In this post, I want to share a pattern that I’m using for almost all my panel plugins. I call it panel dimensions.
I’m using the word “dimension” here to refer the semantic use of a collection of data. For example, a set of numbers can be used to both determine the size or the position of a visual element. In this case, “size” and “position” would be dimensions used by the visualization.
If our visualization was a function, the dimensions would be the list of argument it accepts. In pseudo-code, it could look something like this:
scatterPlot(x: number[], y: number[], size: number[], label: string[])
Now that we know what our visualization needs, we need to figure out how to map a query response from a data source to each of these dimensions. Since users can build their own queries in Grafana, the query result can include fields that aren’t even used by our visualization.
I’ve found two predominant approaches for selecting the data frame fields to use for each dimension: by type or by name.
Select dimensions by field type
// Select field by type.
const valueField = frame.fields.find((field) => field.type === FieldType.number);
If your visualization only uses one field for each type, most likely you should select the field by type. In fact, this is what many of the built-in visualizations do for visualizing time series. This works because any frame that has a field of type time
and number
is effectively a time series.
If your visualization requires multiple fields of the same type, selecting by type means that you need to rely on the order of the fields. If your dimensions have inherent order, such as start and end time, this can still work. But if the frame contains fields for both number of pageviews and unique visitors, your users need to resort to documentation to know in which order they should be in.

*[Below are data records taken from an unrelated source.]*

Organism: Mus musculus
Source: Mouse Genome Informatics, Mammalian Phenotype annotations of single-gene genotypes

Genes whose perturbation gives this phenotype (2):
- Bmp8a (bone morphogenetic protein 8a): Bmp8a<tm1Blh>/Bmp8a<tm1Blh> PMID:9463357
- Mfge8 (milk fat globule EGF and factor V/VIII domain containing): Mfge8<tm1Shur>/Mfge8<tm1Shur> PMID:19240116

Phenotype: epididymis epithelium degeneration
pathological deterioration of the layer of secretory cells which lines the epididymis
Identifier: MP:0004934
Synonyms: epididymis epithelial degeneration
Parent terms: is a abnormal epididymis epithelium morphology; is a epididymis degeneration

Select dimensions by field name
// Select field by name.
const valueField = frame.fields.find((field) => field.name === options.valueField);
If we instead rely on the field name, you can select the field you want no matter how the user contructed the frame. However, hard-coding the expected field name, again, means that the user needs to read the docs to know what do alias the field names to. Instead you should make the name configurable by the user. That way the user can select the field to use for which dimension.
The hybrid approach
Both of these approaches have their pros and cons. Selecting by type means that the visualization “just works” when the user selects it, with minimal configuration. When you do need the extra configuration however, selecting by field name is going to be more flexible.

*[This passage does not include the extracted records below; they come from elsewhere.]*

Pathway: Signaling by FGFR
Species: Rattus norvegicus
Database: Reactome, Enrichment Map gene sets
Identifier: 10184801
Note: members projected from human orthologs

Genes (78):
AC109542.1, Braf, Cbl, Fgf1, Fgf10, Fgf16, Fgf17, Fgf18, Fgf19, Fgf2, Fgf20, Fgf22, Fgf23, Fgf3, Fgf4, Fgf5, Fgf6, Fgf7, Fgf8, Fgf9, Fgfbp1, Fgfbp3, Fgfr1, Fgfr2, Fgfr3,
Fgfr4, Fgfrl1, Flrt1, Flrt2, Flrt3, Frs2, Frs3, Gab1, Galnt3, Gipc1, Grb2, Gtf2f1, Gtf2f2, Hnrnpa1, Hras, Kl, Klb, Kras, LOC120098305, Mapk1, Mapk3, Mknk1, Ncbp1, Ncbp2, Nras,
Pik3ca, Pik3r1, Plcg1, Polr2a, Polr2b, Polr2c, Polr2d, Polr2e, Polr2f, Polr2g, Polr2i, Polr2j, Ppp2ca, Ppp2cb, Ppp2r1a, Ptbp1, Ptpn11, Rps27a, Shc1, Sos1, Spred1, Spred2, Spry2, Src, Tgfbr3,
Ubb, Ubbl1, Ubc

Instead of choosing between them, I’ve found that combining them lets you address the downsides with each of them.
- Select fields by type to provide a sensible default configuration.
- Allow user to select by name for when the defaults don’t work for them.
The following example first checks if the user has configured options.textField
. If they have, select field by name. If not, select by type.
// Select by type or name.
const textField = options.textField
? frame.fields.find((f) => f.name === options.textField)
: frame.fields.find((f) => f.type === FieldType.string);
For an example of how this would look like, here are the panel options from the Treemap panel. In this example, the data frame contains four fields: slug
and orgSlug
(text), and downloads
and popularity
(number).
Since the slug
field is the first field in the frame, it’s selected by default to use as the Label by dimension, so we don’t need to set it explicitly.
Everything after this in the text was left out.